Joined: Oct 25, 2007
Posts: 10
class Bar {
int barNum = 28;
}

class Foo {
Bar myBar = new Bar();
void changeIt(Bar myBar) {
myBar.barNum = 99;
System.out.println("myBar.barNum in changeIt is " + myBar.barNum);
myBar = new Bar();
myBar.barNum = 420;
System.out.println("myBar.barNum in changeIt is now " + myBar.barNum);
}
public static void main (String [] args) {
Foo f = new Foo();
System.out.println("f.myBar.barNum is " + f.myBar.barNum);
f.changeIt(f.myBar);
System.out.println("f.myBar.barNum after changeIt is "
+ f.myBar.barNum);
}
}
The preceding code prints out this:
f.myBar.barNum is 28
myBar.barNum in changeIt is 99
myBar.barNum in changeIt is now 420
f.myBar.barNum after changeIt is 99


how it is possible to get 99 atlast?
please explain this.
Jari Timonen
Ranch Hand

Joined: Jan 16, 2004
Posts: 232
Because you what you pass to a method is COPY of reference variable!

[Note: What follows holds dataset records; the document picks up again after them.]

5781. MNXR101007_c1
   MNXM5 + MNXM909 → MNXM1 + MNXM738702 + MNXM310  (cytosol_1)
   Genes: HLX43_00695 or HLX43_04840

5782. MNXR97814_c1_r
   MNXM1 + MNXM738702 + MNXM158 → MNXM5 + MNXM506  (cytosol_1)
   Genes: HLX43_05065

5783. MNXR97432_c1
   H2O + MNXM506 → MNXM1 + MNXM802  (cytosol_1)
   Genes: HLX43_05070

5784. MNXR165700_c1_r
   MNXM1 + MNXM1103936 + MNXM1094915 → MNXM1102376 + MNXM1104522  (cytosol_1)
   Genes: HLX43_02725 and HLX43_04765

5785. MNXR188454_c1_r
   MNXM1 + MNXM1102376 → H2O + MNXM511  (cytosol_1)
   Genes: HLX43_13025

5786. MNXR188456_c1_r
   MNXM738702 + MNXM511 → MNXM5 + MNXM1102150  (cytosol_1)
   Genes: HLX43_10085

5787. MNXR191201_c1
   MNXM1107623 + MNXM234 + MNXM1102150 → MNXM1 + MNXM1103936 + MNXM257 + MNXM1105928  (cytosol_1)
   Genes: HLX43_04205

5788. MNXR191201_c1_r
   MNXM1 + MNXM1103936 + MNXM257 + MNXM1105928 → MNXM1107623 + MNXM234 + MNXM1102150  (cytosol_1)
   Genes: HLX43_04205

5789. MNXR188117_c1_r
   H2O + MNXM29 + MNXM1102150 → MNXM1103936 + MNXM737787  (cytosol_1)
   Genes: HLX43_12575

5790. MNXR97019_c1
   MNXM123 + MNXM737787 → H2O + MNXM319  (cytosol_1)
   Genes: HLX43_00265 or HLX43_03370 or HLX43_03375 or HLX43_12765 or (HLX43_03375 and HLX43_13490)

5791. MNXR97012_c1
   H2O + MNXM319 → MNXM159 + MNXM729302 + MNXM738068  (cytosol_1)
   Genes: HLX43_01005 or HLX43_04845

5792. MNXR189125_c1_r
   MNXM1 + MNXM10 + MNXM729302 + MNXM1103447 → H2O + MNXM8 + MNXM728337  (cytosol_1)
   Genes: HLX43_05550 and HLX43_10350

5793. MNXR189125_c1
   H2O + MNXM8 + MNXM728337 → MNXM1 + MNXM10 + MNXM729302 + MNXM1103447  (cytosol_1)
   Genes: HLX43_14915

5794. MNXR146500_c1_r
   MNXM1 + MNXM10 + MNXM728348 → MNXM8 + MNXM2011  (cytosol_1)
   Genes: HLX43_02410 or HLX43_04770 or HLX43_06745 or HLX43_06900 or HLX43_13230

5795. MNXR146499_c1
   MNXM8 + MNXM2011 → MNXM1 + MNXM10 + MNXM728349  (cytosol_1)
   Genes: HLX43_05950 or HLX43_07910

5796. MNXR105348_c1_r
   2 MNXM1 + MNXM10 + MNXM850 → H2O + MNXM8 + MNXM4270  (cytosol_1)
   Genes: HLX43_02410 or HLX43_04770

5797. MNXR105348_c1
   H2O + MNXM8 + MNXM4270 → 2 MNXM1 + MNXM10 + MNXM850  (cytosol_1)
   Genes: HLX43_02410 or HLX43_04770

5798. MNXR95744_c1_r
   2 MNXM1 + MNXM10 + MNXM383 → H2O + MNXM8 + MNXM518  (cytosol_1)
   Genes: HLX43_05085 or HLX43_05930 or HLX43_12780 or HLX43_13840

5799. MNXR107662_c1_r
   MNXM1 + MNXM738702 + MNXM518 → MNXM5 + MNXM1686  (cytosol_1)
   Genes: HLX43_00435 or HLX43_00890 or HLX43_03495 or HLX43_06905 or HLX43_07320

5800. MNXR173599_c1
   MNXM5 + MNXM34979 → MNXM1 + MNXM738702 + MNXM936  (cytosol_1)
   Genes: HLX43_02855

5801. MNXR157861_c1_r
   MNXM1 + MNXM738068 + MNXM29 → H2O + MNXM1093058  (cytosol_1)
   Genes: HLX43_06795 or HLX43_06800

5802. MNXR157861_c1
   H2O + MNXM1093058 → MNXM1 + MNXM738068 + MNXM29  (cytosol_1)
   Genes: HLX43_01080

5803. MNXR157872_c1_r
   MNXM1 + MNXM29 + MNXM1106762 → H2O + MNXM1093060  (cytosol_1)
   Genes: HLX43_14645

5804. MNXR157872_c1
   H2O + MNXM1093060 → MNXM1 + MNXM29 + MNXM1106762  (cytosol_1)
   Genes: HLX43_01080

5805. MNXR157881_c1_r
   MNXM1 + MNXM29 + MNXM741664 → H2O + MNXM1093062  (cytosol_1)
   Genes: HLX43_14645

5806. MNXR157881_c1
   H2O + MNXM1093062 → MNXM1 + MNXM29 + MNXM741664  (cytosol_1)
   Genes: HLX43_01080

5807. MNXR157886_c1_r
   MNXM1 + MNXM29 + MNXM76 → H2O + MNXM1093063  (cytosol_1)

5808. MNXR157886_c1
   H2O + MNXM1093063 → MNXM1 + MNXM29 + MNXM76  (cytosol_1)
   Genes: HLX43_01080

5809. MNXR100482_c1_r
   MNXM1 + MNXM60 → H2O + MNXM13  (cytosol_1)
   Genes: HLX43_11470

5810. MNXR173045_c1_r
   MNXM1 + MNXM738702 + MNXM1103847 → MNXM5 + MNXM734  (cytosol_1)
   Genes: HLX43_14310

5811. MNXR114445_c1
   MNXM5 + MNXM162429 → MNXM1 + MNXM738702 + MNXM734585  (cytosol_1)
   Genes: HLX43_15405

5812. MNXR101242_c1_r
   MNXM1 + MNXM738702 + MNXM2124 → MNXM5 + MNXM737787  (cytosol_1)

5813. MNXR120881_c1
   MNXM5 + MNXM730407 → MNXM1 + MNXM738702 + MNXM29311  (cytosol_1)
   Genes: HLX43_02310 or HLX43_02315 or HLX43_02735 or HLX43_05135 and HLX43_08810

5814. MNXR102540_c1_r
   2 MNXM1 + MNXM5 + MNXM734080 → MNXM738702 + MNXM1218  (cytosol_1)
   Genes: HLX43_00550 or HLX43_12240

5815. MNXR134428_c1
   MNXM738702 + MNXM4027 → MNXM5 + MNXM9 + MNXM1453  (cytosol_1)
   Genes: HLX43_00435 or HLX43_00620 or HLX43_00890 or HLX43_02155 or HLX43_02385 or HLX43_02740 or HLX43_03360 or HLX43_03415 or HLX43_03475 or HLX43_03495 or HLX43_04605 or HLX43_04840 or HLX43_04845 or HLX43_04850 or HLX43_04915 or HLX43_04920 or HLX43_06905 or HLX43_06960 or HLX43_06985 or HLX43_07320 or HLX43_07670 or HLX43_08395 or HLX43_08920 or HLX43_09735 or HLX43_11020 or HLX43_11280 or HLX43_11560 or HLX43_11825 or HLX43_12155 or HLX43_12310 or HLX43_12655 or HLX43_12780 or HLX43_12895 or HLX43_13200 or HLX43_15110 and HLX43_04165 or HLX43_05985 and HLX43_08785 or HLX43_15960 and HLX43_08810 and HLX43_12455 and HLX43_13045 and HLX43_15745 or HLX43_03280

5816. MNXR107151_c1
   MNXM5 + MNXM732052 → MNXM1 + MNXM738702 + MNXM475  (cytosol_1)
   Genes: HLX43_14645 or HLX43_03595 and HLX43_09050 and HLX43_07575

5817. MNXR104650_c1_r
   5 MNXM1 + 3 MNXM738702 + MNXM726339 → 3 H2O + 3 MNXM5 + MNXM124865  (cytosol_1)
   Genes: spontaneous

5818. MNXR97007_c1
   MNXM124865 + MNXM418 → MNXM26 + MNXM738068  (cytosol_1)
   Genes: HLX43_00435 or HLX43_00890 or HLX43_03495 or HLX43_06905 or HLX43_07320

5819. MNXR134492_c1_r
   MNXM1 + MNXM26 + MNXM731932 → MNXM732923 + MNXM731457  (cytosol_1)
   Genes: HLX43_00620 or HLX43_04845 or HLX43_04850

5820. MNXR134492_c1
   MNXM732923 + MNXM731457 → MNXM1 + MNXM26 + MNXM731932  (cytosol_1)
   Genes: HLX43_00620 or HLX43_04845 or HLX43_04850

5821. MNXR106443_c1_r
   2 MNXM1 + MNXM738702 + MNXM20 → H2O + MNXM5 + MNXM770  (cytosol_1)
   Genes: HLX43_14305

5822. MNXR95711_c1_r
   MNXM5 + MNXM89612 → MNXM1 + MNXM738702 + MNXM435  (cytosol_1)
   Genes: HLX43_03195 or HLX43_07295 or HLX43_11015

5823. MNXR188818_c1_r
   MNXM1 + MNXM738702 + MNXM20 + MNXM1106164 → H2O + MNXM5 + MNXM735171  (cytosol_1)
   Genes: HLX43_06905

5824. MNXR153007_c1_r
   MNXM5 + MNXM732880 → MNXM1 + MNXM738702 + MNXM734859  (cytosol_1)
   Genes: HLX43_13580

5825. MNXR147171_c1_r
   MNXM1 + MNXM738702 + MNXM1104300 → MNXM5 + MNXM727276 + MNXM1017  (cytosol_1)
   Genes: HLX43_09430

5826. MNXR100098_c1_r
   MNXM5 + 2 MNXM490899 → MNXM1 + MNXM738702 + MNXM729383  (cytosol_1)
   Genes: HLX43_07275

5827. MNXR100336_c1_r
   MNXM1 + MNXM738702 + MNXM392 → MNXM5 + MNXM732052  (cytosol_1)
   Genes: HLX43_06300

5828. MNXR145320_c1_r
   MNXM5 + MNXM1202 → MNXM1 + MNXM738702 + MNXM726902  (cytosol_1)

5829. MNXR107158_c1_r
   MNXM1 + MNXM738702 + MNXM461 → MNXM5 + MNXM740330  (cytosol_1)
   Genes: HLX43_13580

5830. MNXR162568_c1_r
   MNXM5 + MNXM6020 → MNXM1 + MNXM738702 + MNXM1091872  (cytosol_1)

5831. MNXR145250_c1_r
   MNXM1 + MNXM738702 + MNXM730402 → MNXM5 + MNXM1103903  (cytosol_1)
   Genes: HLX43_11825

5832. MNXR162571_c1_r
   MNXM5 + MNXM6018 → MNXM1 + MNXM738702 + MNXM1091917  (cytosol_1)

5833. MNXR107242_c1_r
   MNXM1 + MNXM738702 + MNXM443 → MNXM5 + MNXM727276 + MNXM4498  (cytosol_1)
   Genes: HLX43_04190

5834. MNXR162573_c1_r
   MNXM5 + MNXM1092446 → MNXM1 + MNXM738702 + MNXM1091891  (cytosol_1)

If you make a new object to COPY of reference variable, you're assigning new object to the COPY, not to original.

Also..
Primitive variables(int,long etc.) are just reference variables. They don't have object in heap. They only lie in stack. Try passing primary variable to method, change the value and print the original. Original DOES NOT change. The same is happening with objects when you try to change the reference. You try to change the reference of the reference variable to a new object, but it's only a COPY, so the original object won't be affected.

If you use the original reference variable to change the value of attribute (myBar.barNum = 99 , it's changed since your using the original object.

Was that confusing enough?


SCJP 5.0, SCJD URLyBird 1.3.3, OCMJEA 5 (SCEA) Factory Homes
Kelvin Chenhao Lim
Ranch Hand

Joined: Oct 20, 2007
Posts: 513
Jari, you may want to be careful with your usage of the term "reference variable". The sentence "primitive variables(int,long etc.) are just reference variables" isn't correct in the typical sense in which Java programmers usually use the word "reference". You probably mean to talk about pass-by-value vs. pass-by-reference function call semantics.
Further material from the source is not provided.